Thanks Bettina, But Don’t
Swallow the Porn Nov11_NathanNettleton

by Rev Nathan Nettleton

I am usually a fan of Bettina Arndt’s writings. She is one of the few female commentators who really gets male sexuality. Like many men, I read her books and articles and find myself repeatedly wanting to cheer out loud: Yes. That’s exactly what it is like for us. Thank God someone understands and doesn’t condemn masculine sexual appetites.
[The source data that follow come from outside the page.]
Dipeptide transport via ABC system (gly-asn) | H2O [cytosol] + ATP [cytosol] + gly-asn-L [extracellular] => ADP [cytosol] + Phosphate [cytosol] + H+ [cytosol] + gly-asn-L [cytosol] | several | 3.A.1.5.- | (637971_._3_._peg_._1353 or 637971_._3_._peg_._1956) or (637971_._3_._peg_._1351 or 637971_._3_._peg_._1954) or (637971_._3_._peg_._1354 or 637971_._3_._peg_._1955) or (637971_._3_._peg_._1022 or 637971_._3_._peg_._1139 or 637971_._3_._peg_._1350 or 637971_._3_._peg_._1755 or 637971_._3_._peg_._1770 or 637971_._3_._peg_._1952 or 637971_._3_._peg_._2377 or 637971_._3_._peg_._887) | -
Potassium uptake | K+ [extracellular] <=> K+ [cytosol] | several | 1.A.1.-.- | 637971_._3_._peg_._101 | -
oligopeptide-transporting ATPase | H2O [cytosol] + ATP [cytosol] + Ala-His [extracellular] => ADP [cytosol] + Phosphate [cytosol] + H+ [cytosol] + Ala-His [cytosol] | several | 3.6.3.23, 3.A.1.5.- | (637971_._3_._peg_._1353 or 637971_._3_._peg_._1956) or (637971_._3_._peg_._1351 or 637971_._3_._peg_._1954) or (637971_._3_._peg_._1354 or 637971_._3_._peg_._1955) or (637971_._3_._peg_._1022 or 637971_._3_._peg_._1139 or 637971_._3_._peg_._1350 or 637971_._3_._peg_._1755 or 637971_._3_._peg_._1770 or 637971_._3_._peg_._1952 or 637971_._3_._peg_._2377 or 637971_._3_._peg_._887) | -
thiamine transport via ABC system | H2O [cytosol] + ATP [cytosol] + Thiamin [extracellular] => ADP [cytosol] + Phosphate [cytosol] + H+ [cytosol] + Thiamin [cytosol] | several | 7.6.2.p | 637971_._3_._peg_._1882 and 637971_._3_._peg_._1883 | -
CO2 transporter via diffusion | CO2 [extracellular] <=> CO2 [cytosol] | several | - | - | -
folate transport via proton simport | H+ [extracellular] + Folate [extracellular] => H+ [cytosol] + Folate [cytosol] | several | - | - | -
putrescine transport via ABC system | H2O [cytosol] + ATP [cytosol] + Putrescine [extracellular] => ADP [cytosol] + Phosphate [cytosol] + H+ [cytosol] + Putrescine [cytosol] | several | 3.6.3.31 | - | -
spermidine transport via ABC system | H2O [cytosol] + ATP [cytosol] + Spermidine [extracellular] => ADP [cytosol] + Phosphate [cytosol] + H+ [cytosol] + Spermidine [cytosol] | several | 3.6.3.31 | - | -
Menaquinone transport | Menaquinone 7 [extracellular] => Menaquinone 7 [cytosol] | several | - | - | -
Heme transport via ABC system | H2O [cytosol] + ATP [cytosol] + Heme [extracellular] => ADP [cytosol] + Phosphate [cytosol] + Heme [cytosol] + H+ [cytosol] | several | - | - | -
calcium transport in/out via proton antiporter | Ca2+ [extracellular] + H+ [cytosol] => Ca2+ [cytosol] + H+ [extracellular] | several | 2.A.19.-.- | - | -
Pantothenate sodium symporter | PAN [extracellular] + Na+ [extracellular] => PAN [cytosol] + Na+ [cytosol] | several | - | - | -
chlorideion transport out via diffusion | Cl- [extracellular] => Cl- [cytosol] | several | - | - | -
ARGt2 | L-Arginine [extracellular] + H+ [extracellular] => L-Arginine [cytosol] + H+ [cytosol] | several | - | - | -
NADH dehydrogenase (demethylmenaquinone-8 & 2.8 protons) | NAD [cytosol] + 2.8 H+ [extracellular] + 2-Demethylmenaquinol 8 [cytosol] => NADH [cytosol] + 3.8 H+ [cytosol] + 2-Demethylmenaquinone 8 [cytosol] | several | 1.6.5.3 | - | -
Branched chain amino acid:H+ symporter (Isoleucine) | H+ [extracellular] + L-Isoleucine [extracellular] => H+ [cytosol] + L-Isoleucine [cytosol] | several | - | - | -
Octadecanoate transport via proton symport | H+ [extracellular] + ocdca [extracellular] => H+ [cytosol] + ocdca [cytosol] | several | - | - | -
L-valine transport in via proton symport | H+ [extracellular] + L-Valine [extracellular] => H+ [cytosol] + L-Valine [cytosol] | several | - | - | -
L-tryptophan transport in via proton symport | L-Tryptophan [extracellular] + H+ [extracellular] => L-Tryptophan [cytosol] + H+ [cytosol] | several | 2.A.3.1.- | - | -
Copper transport via ABC system | H2O [cytosol] + ATP [cytosol] + Cu2+ [extracellular] => ADP [cytosol] + Phosphate [cytosol] + Cu2+ [cytosol] + H+ [cytosol] | several | - | 637971_._3_._peg_._617 or 637971_._3_._peg_._760 or 637971_._3_._peg_._950 | -
Copper-transporting ATPase | H2O [cytosol] + ATP [cytosol] + Cu2+ [cytosol] => ADP [cytosol] + Phosphate [cytosol] + Cu2+ [extracellular] + H+ [cytosol] | several | 3.6.3.-, 3.6.3.4, 3.A.3.-.- | 637971_._3_._peg_._617 or 637971_._3_._peg_._760 or 637971_._3_._peg_._950 | -
Mg2+-importing ATPase | H2O [cytosol] + ATP [cytosol] + Mg [extracellular] => ADP [cytosol] + Phosphate [cytosol] + H+ [cytosol] + Mg [cytosol] | several | 3.6.3.2, 7.2.2.m | - | -
magnesium transport in/out via permease (no H+) | Mg [cytosol] <=> Mg [extracellular] | several | 1.A.35.-.- | 637971_._3_._peg_._1592 | -
L-lysine reversible transport via proton symport | L-Lysine [extracellular] + H+ [extracellular] <=> L-Lysine [cytosol] + H+ [cytosol] | several | - | 637971_._3_._peg_._2052 | -
L-lysine transport out via proton antiport reversible | L-Lysine [cytosol] + H+ [extracellular] <=> L-Lysine [extracellular] + H+ [cytosol] | several | - | 637971_._3_._peg_._1030 | -

Genes: 637971_._3_._peg_._2166, 637971_._3_._peg_._1758, 637971_._3_._peg_._1760, 637971_._3_._peg_._617, 637971_._3_._peg_._760, 637971_._3_._peg_._950, 637971_._3_._peg_._83, 637971_._3_._peg_._1353, 637971_._3_._peg_._1956, 637971_._3_._peg_._1351, 637971_._3_._peg_._1954, 637971_._3_._peg_._1354, 637971_._3_._peg_._1955, 637971_._3_._peg_._1022, 637971_._3_._peg_._1139, 637971_._3_._peg_._1350, 637971_._3_._peg_._1755, 637971_._3_._peg_._1770, 637971_._3_._peg_._1952, 637971_._3_._peg_._2377, 637971_._3_._peg_._887, 637971_._3_._peg_._2258, 637971_._3_._peg_._788, 637971_._3_._peg_._789, 637971_._3_._peg_._604, 637971_._3_._peg_._605, 637971_._3_._peg_._603, 637971_._3_._peg_._2010, 637971_._3_._peg_._2219, 637971_._3_._peg_._2229, 637971_._3_._peg_._2686, 637971_._3_._peg_._608, 637971_._3_._peg_._1182, 637971_._3_._peg_._1854, 637971_._3_._peg_._316, 637971_._3_._peg_._1855, 637971_._3_._peg_._315, 637971_._3_._peg_._1856, 637971_._3_._peg_._314, 637971_._3_._peg_._1857, 637971_._3_._peg_._312, 637971_._3_._peg_._313, 637971_._3_._peg_._2167, 637971_._3_._peg_._1556, 637971_._3_._peg_._488, 637971_._3_._peg_._1613, 637971_._3_._peg_._1204, 637971_._3_._peg_._1531, 637971_._3_._peg_._495, 637971_._3_._peg_._871, 637971_._3_._peg_._1425, 637971_._3_._peg_._911, 637971_._3_._peg_._1249, 637971_._3_._peg_._792, 637971_._3_._peg_._793, 637971_._3_._peg_._1870, 637971_._3_._peg_._542, 637971_._3_._peg_._2570, 637971_._3_._peg_._229, 637971_._3_._peg_._400, 637971_._3_._peg_._402, 637971_._3_._peg_._403, 637971_._3_._peg_._401, 637971_._3_._peg_._2052, 637971_._3_._peg_._1647, 637971_._3_._peg_._519, 637971_._3_._peg_._1959, 637971_._3_._peg_._262, 637971_._3_._peg_._953, 637971_._3_._peg_._954, 637971_._3_._peg_._955, 637971_._3_._peg_._956, 637971_._3_._peg_._1446, 637971_._3_._peg_._1448, 637971_._3_._peg_._1618, 637971_._3_._peg_._1743, 637971_._3_._peg_._533, 637971_._3_._peg_._1592, 637971_._3_._peg_._1212, 637971_._3_._peg_._623, 637971_._3_._peg_._2031, 637971_._3_._peg_._1947, 637971_._3_._peg_._101, 637971_._3_._peg_._1882, 637971_._3_._peg_._1883, 637971_._3_._peg_._1030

But when I read Porn is not a dirty word (The Sunday Age, 16th October 2011, accessible at: http://www.theage.com.au/technology/technology-news/porn-is-not-a-dirty-word-20111015-1lqqe.html#ixzz1b0L0Szih), I began to wonder whether she had crossed an important line and just become an uncritical apologist for everything men do in the name of sex. Like some of her opponents, she seems to want to treat it as all good or all bad, and unfortunately such a simplistic approach won’t help any of us negotiate our way through the realities were facing.

I need to preface my response by saying that I probably don’t fit the stereotypes of my vocation. I’m a twice-married heterosexual Baptist pastor and marriage celebrant who supports same-sex marriage and is happy to admit that I enjoy watching well-filmed erotica. But the world of porn is increasingly complex, and the corrosive side of the story can’t be dismissed quite as lightly as Bettina Arndt’s article tries to do.
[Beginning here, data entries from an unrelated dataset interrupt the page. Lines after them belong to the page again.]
Glycolysis/gluconeogenesis in Campylobacter jejuni subsp jejuni 2008 831
Subsystem of AGORA2 Campylobacter jejuni subsp jejuni 2008 831, a genome-scale metabolic model of Campylobacter jejuni subsp jejuni 2008 831, version 2.01. It holds 19 reactions and 20 genes.

1. alcohol dehydrogenase (ethanol) (ALCD2x), EC 1.1.1.1, 1.1.1.71
   Ethanol + NAD+ <-> Acetaldehyde + H+ + NADH  (cytosol)
   Genes: (CJE161_RS02065 or WP_002890598.1) or (WP_002890598.1 or CJE161_RS02065)

2. Aldehyde Dehydrogenase (Acetaldehyde, NAD) (ALDD2x), EC 1.2.1.3, 1.2.1.5
   Acetaldehyde + H2O + NAD+ -> Acetate + 2 H+ + NADH  (cytosol)
   Genes: WP_002888147.1

3. Acetyl Coenzyme A Synthetase (ACS), EC 6.2.1.1
   Acetate + ATP + CoA -> Acetyl-CoA + AMP + Diphosphate  (cytosol)
   Genes: CJE161_RS02010 or WP_002851288.1

4. Enolase (ENO), EC 4.2.1.11
   D-Glycerate 2-phosphate <-> H2O + Phosphoenolpyruvate  (cytosol)
   Genes: 889255.3.683_3.peg

5. Pyruvate Kinase (PYK), EC 2.7.1.40
   ADP + H+ + Phosphoenolpyruvate -> ATP + Pyruvate  (cytosol)
   Genes: 889255.3.1065_36.peg

6. L-Lactate Dehydrogenase (LDH_L), EC 1.1.1.27
   L-lactate + NAD+ <-> H+ + NADH + Pyruvate  (cytosol)
   Genes: (CJE161_RS02890 or WP_002890177.1) or (WP_002890177.1 or CJE161_RS02890)

7. phosphoenolpyruvate synthase (PPS), EC 2.7.9.2
   ATP + H2O + Pyruvate -> AMP + 2 H+ + Phosphoenolpyruvate + phosphate  (cytosol)
   Genes: CJE161_RS08005

8. Fructose-Bisphosphate Aldolase (FBA), EC 4.1.2.13
   D-Fructose 1,6-bisphosphate <-> Dihydroxyacetone phosphate + Glyceraldehyde 3-phosphate  (cytosol)
   Genes: 889255.3.1241_5.peg

9. Triose-Phosphate Isomerase (TPI), EC 5.3.1.1
   Dihydroxyacetone phosphate <-> Glyceraldehyde 3-phosphate  (cytosol)
   Genes: 889255.3.61_45.peg

10. D-Glyceraldehyde-3-phosphate:NADP+ oxidoreductase(phosphorylating) (GAPD_NADP), EC 1.2.1.13, 1.2.1.59
   Glyceraldehyde 3-phosphate + NADP+ + phosphate <-> 3-Phospho-D-glyceroyl phosphate + H+ + NADPH  (cytosol)
   Genes: 889255.3.504_12.peg

11. Diphosphoglyceromutase (DPGM), EC 5.4.2.4
   3-Phospho-D-glyceroyl phosphate <-> 2,3-bisphosphonato-D-glycerate(5-) + H+  (cytosol)
   Genes: CJE161_RS08060

12. Phosphoglycerate Kinase (PGK), EC 2.7.2.3
   3-Phospho-D-glycerate + ATP <-> 3-Phospho-D-glyceroyl phosphate + ADP  (cytosol)
   Genes: 889255.3.62_30.peg

13. Fructose-Bisphosphatase (FBP), EC 3.1.3.11
   D-Fructose 1,6-bisphosphate + H2O -> D-Fructose 6-phosphate + phosphate  (cytosol)
   Genes: 889255.3.536_8.peg

14. beta-D-Glucose 6-phosphate ketol-isomerase (G6PI3), EC 5.3.1.9
   beta-D-glucose 6-phosphate <-> D-Fructose 6-phosphate  (cytosol)
   Genes: CJE161_RS02000 or WP_002874121.1

15. Glucose-6-Phosphate Isomerase (PGI), EC 5.3.1.9
   D-Glucose 6-phosphate <-> D-Fructose 6-phosphate  (cytosol)
   Genes: 889255.3.1289_27.peg

16. Phosphoglycerate Mutase (PGM), EC 5.4.2.1, 5.4.2.11, 5.4.2.12
   D-Glycerate 2-phosphate <-> 3-Phospho-D-glycerate  (cytosol)
   Genes: 889255.3.449_34.peg

17. Phosphoglucomutase (PGMT), EC 5.4.2.2, 5.4.2.5, 5.4.2.8
   D-Glucose 1-phosphate <-> D-Glucose 6-phosphate  (cytosol)
   Genes: CJE161_RS08060

18. alpha-D-Glucose 6-phosphate ketol-isomerase (G6PI), EC 5.3.1.9
   D-Glucose 6-phosphate <-> beta-D-glucose 6-phosphate  (cytosol)
   Genes: CJE161_RS02000 or WP_002874121.1

19. D-Glyceraldehyde:NAD+ Oxidoreductase Ec:1.2.1.3 (r0392)
   D-Glyceraldehyde + H2O + NAD+ <-> D-glycerate + 2 H+ + NADH  (cytosol)
   Genes: WP_002888147.1

Genes: CJE161_RS02010, WP_002851288.1, CJE161_RS02065, WP_002890598.1, WP_002888147.1, CJE161_RS08060, 889255.3.683_3.peg, 889255.3.1241_5.peg, 889255.3.536_8.peg, CJE161_RS02000, WP_002874121.1, 889255.3.504_12.peg, CJE161_RS02890, WP_002890177.1, 889255.3.1289_27.peg, 889255.3.62_30.peg, 889255.3.449_34.peg, CJE161_RS08005, 889255.3.1065_36.peg, 889255.3.61_45.peg
- triglyceride (1-18:0, 2-18:1, 3-18:1) [endoplasmic reticulum membrane] <-> triglyceride (1-18:0, 2-18:1, 3-18:1) [lipid particle]. TAG (1-18:0, 2-18:1, 3-18:1) transport, ER membrane-lipid particle, no gene assigned. Modeling reaction required for growth, gene unknown
- triglyceride (1-18:1, 2-18:1, 3-16:0) [endoplasmic reticulum membrane] <-> triglyceride (1-18:1, 2-18:1, 3-16:0) [lipid particle]. TAG (1-18:1, 2-18:1, 3-16:0) transport, ER membrane-lipid particle, no gene assigned. Modeling reaction required for growth, gene unknown
- triglyceride (1-18:1, 2-18:1, 3-16:1) [endoplasmic reticulum membrane] <-> triglyceride (1-18:1, 2-18:1, 3-16:1) [lipid particle]. TAG (1-18:1, 2-18:1, 3-16:1) transport, ER membrane-lipid particle, no gene assigned. Modeling reaction required for growth, gene unknown
- triglyceride (1-18:1, 2-18:1, 3-18:0) [endoplasmic reticulum membrane] <-> triglyceride (1-18:1, 2-18:1, 3-18:0) [lipid particle]. TAG (1-18:1, 2-18:1, 3-18:0) transport, ER membrane-lipid particle, no gene assigned. Modeling reaction required for growth, gene unknown
- triglyceride (1-18:1, 2-18:1, 3-18:1) [endoplasmic reticulum membrane] <-> triglyceride (1-18:1, 2-18:1, 3-18:1) [lipid particle]. TAG (1-18:1, 2-18:1, 3-18:1) transport, ER membrane-lipid particle, no gene assigned. Modeling reaction required for growth, gene unknown
- ergosteryl palmitoleate [endoplasmic reticulum membrane] <-> ergosteryl palmitoleate [lipid particle]. ergosteryl palmitoleate transport, ER membrane-lipid particle, no gene assigned. Modeling reaction required for growth, gene unknown
- ergosteryl oleate [endoplasmic reticulum membrane] <-> ergosteryl oleate [lipid particle]. ergosteryl oleate transport, ER membrane-lipid particle, no gene assigned. Modeling reaction required for growth, gene unknown
- episteryl palmitoleate [endoplasmic reticulum membrane] <-> episteryl palmitoleate [lipid particle]. episteryl palmitoleate transport, ER membrane-lipid particle, no gene assigned. Modeling reaction required for growth, gene unknown
- H2O + episteryl palmitoleate -> H+ + palmitoleate + episterol in the lipid particle. episteryl ester hydrolase (16:1), lipid particle (EC 3.1.1.13), encoded by KQC42118.1 or KQC42147.1. Included by getModelFromHomology
- episteryl oleate [endoplasmic reticulum membrane] <-> episteryl oleate [lipid particle]. episteryl oleate transport, ER membrane-lipid particle, no gene assigned. Modeling reaction required for growth, gene unknown
- H2O + episteryl oleate -> H+ + oleate + episterol in the lipid particle. episteryl ester hydrolase (18:1), lipid particle (EC 3.1.1.13), encoded by KQC42118.1 or KQC42147.1. Included by getModelFromHomology
- fecosteryl palmitoleate [endoplasmic reticulum membrane] <-> fecosteryl palmitoleate [lipid particle]. fecosteryl palmitoleate transport, ER membrane-lipid particle, no gene assigned. Modeling reaction required for growth, gene unknown
- H2O + fecosteryl palmitoleate -> fecosterol + H+ + palmitoleate in the lipid particle. fecosteryl ester hydrolase (16:1), lipid particle (EC 3.1.1.13), encoded by KQC42118.1 or KQC42147.1. Included by getModelFromHomology
- fecosteryl oleate [endoplasmic reticulum membrane] <-> fecosteryl oleate [lipid particle]. fecosteryl oleate transport, ER membrane-lipid particle, no gene assigned. Modeling reaction required for growth, gene unknown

Much of the problem in this debate centres on questions of how the regular consumption of porn affects the sexual attitudes and expectations of we men who consume it. In the main thrust of Bettina Arndt’s argument she states that the suggestion that porn changes men's attitudes to sex is really questionable. But just three paragraphs earlier she had said, I've talked to men who cut back on their porn viewing when they felt it was distorting their feelings about normal sex, and just a few paragraphs later she says that porn has helped to change attitudes to oral sex and porn is giving men new ideas about sex and that can cause tension in relationships.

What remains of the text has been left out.